Il finale di stagione per Federica è stato davvero brillante: nella rassegna iridata in Ruanda si è messa al collo la medaglia di bronzo nella cronometro individuale salendo sul podio con la campionessa mondiale Zoe Bäckstedt e la slovacca Viktória Chladoňová, seconda classificata. Poi, agli Europei in Francia, ha conquistato la vittoria nella cronometro individuale riservata alla categoria U23 e il secondo posto nella staffetta mista assieme a Guazzini, Cecchini, Frigo, Milesi e Ganna.

Il momento da incorniciare per Venturelli è certamente la conquista dell’iride nell’inseguimento a squadre (con Guazzini, Alzini, Fidanza e Consonni, ndr) sulla pista del Velodromo di Santiago del Cile. «Vincere il mio primo mondiale nella categoria elite è stato qualcosa di bellissimo, qualcosa che difficilmente dimenticherò», afferma, con ancora un po’ di emozione, l’Azzurra. Poi spiega: «Fin dalle categorie giovanili ho praticato pista ma con il passaggio da Junior ho cominciato a costruire il percorso verso l’obiettivo lavorando con le “grandi”. È stato necessario del tempo per inserirsi al meglio nel gruppo ma il momento è arrivato, ho colto la mia opportunità, è andata molto bene e ne sono felice».

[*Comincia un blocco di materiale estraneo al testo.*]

Paper: PMC9764523
Source: Rummagene, which extracts columns of genes from supplementary tables. Genes are given as human symbols even where the study used another organism, and not in the table's order.

Column: 12864_2022_9062_MOESM11_ESM.docx-0-Nearby_gene
Caption: with SAF. All SNPs for SAF were tested for association with SR (Additional File **11**)  Additional file 11
Genes (5): CYP1A1 FANCA MMP27 NAT2 ZNF276

Column: 12864_2022_9062_MOESM8_ESM.docx-0-Nearby_gene
Caption: The results of the GWAS of SR are summarized in Additional File **8**  Additional file 8
Genes (12): ATP11A BNC2 EMX2 IRF4 MARCO MC1R PPARGC1B SLC45A2 SLC6A17 TIPARP TRPS1 TYR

Sempre parlando di pista la giovane atleta ci svela i suoi obiettivi per il 2026: «Il primo appuntamento sarà l’Europeo Konya in Turchia, poi disputerò una prova di Coppa del Mondo e i Mondiali ad ottobre».

La UAE Team ADQ, club in la talentuosa cremonese è approdata nel 2024, l’ha promossa nella formazione WorldTour e durante il training camp di Benidorm i tecnici della formazione e Federica hanno pianificato la partecipazione ad alcune gare: «La prima gara della stagione sarà ad Almeria poi dovrei volare in Belgio, e questo mi rende particolarmente felice perché amo quel tipo di corse e di percorsi» dice Federica che inoltre ci svela altri due possibili tasselli del suo calendario: la Parigi-Roubaix e la Vuelta Espana.

A quasi ventun anni (li compirà il 12 gennaio, ndr) Federica Venturelli è pronta a fare il salto in “prima squadra”. «Sarà dura perché  so che il livello si alzerà notevolmente. Il team non mi mette troppa pressione e io sono contenta di poter continuare il mio percorso di crescita così come ho sempre fatto nelle varie categorie. Cercherò di aiutare il più possibile la squadra e imparare da Elisa Longo Borghini e da tutte le mie compagne».

Tra mille impegni e allenamenti Venturelli rientrerà a casa nelle prossime ore, il perché ce lo spiega lei stessa: «Finito il training camp con la UAE Team ADQ sono praticamente corsa in pista ad allenarmi con la Nazionale, tornerò a casa proprio all’ultimo momento per passare qualche giorno in famiglia. Domani sera, faremo una cena leggera alla Vigilia, mentre i festeggiamenti veri e propri saranno il giorno di Natale: ci aspetta il classico pranzo con la famiglia riunita» racconta e poi aggiunge  «Certamente ci sarà anche una uscita in bici, quella non può mancare».

E i regali? «Sotto l’albero non mi aspetto nulla di particolare, al 2026 chiedo solo una stagione con più tranquillità e meno infortuni».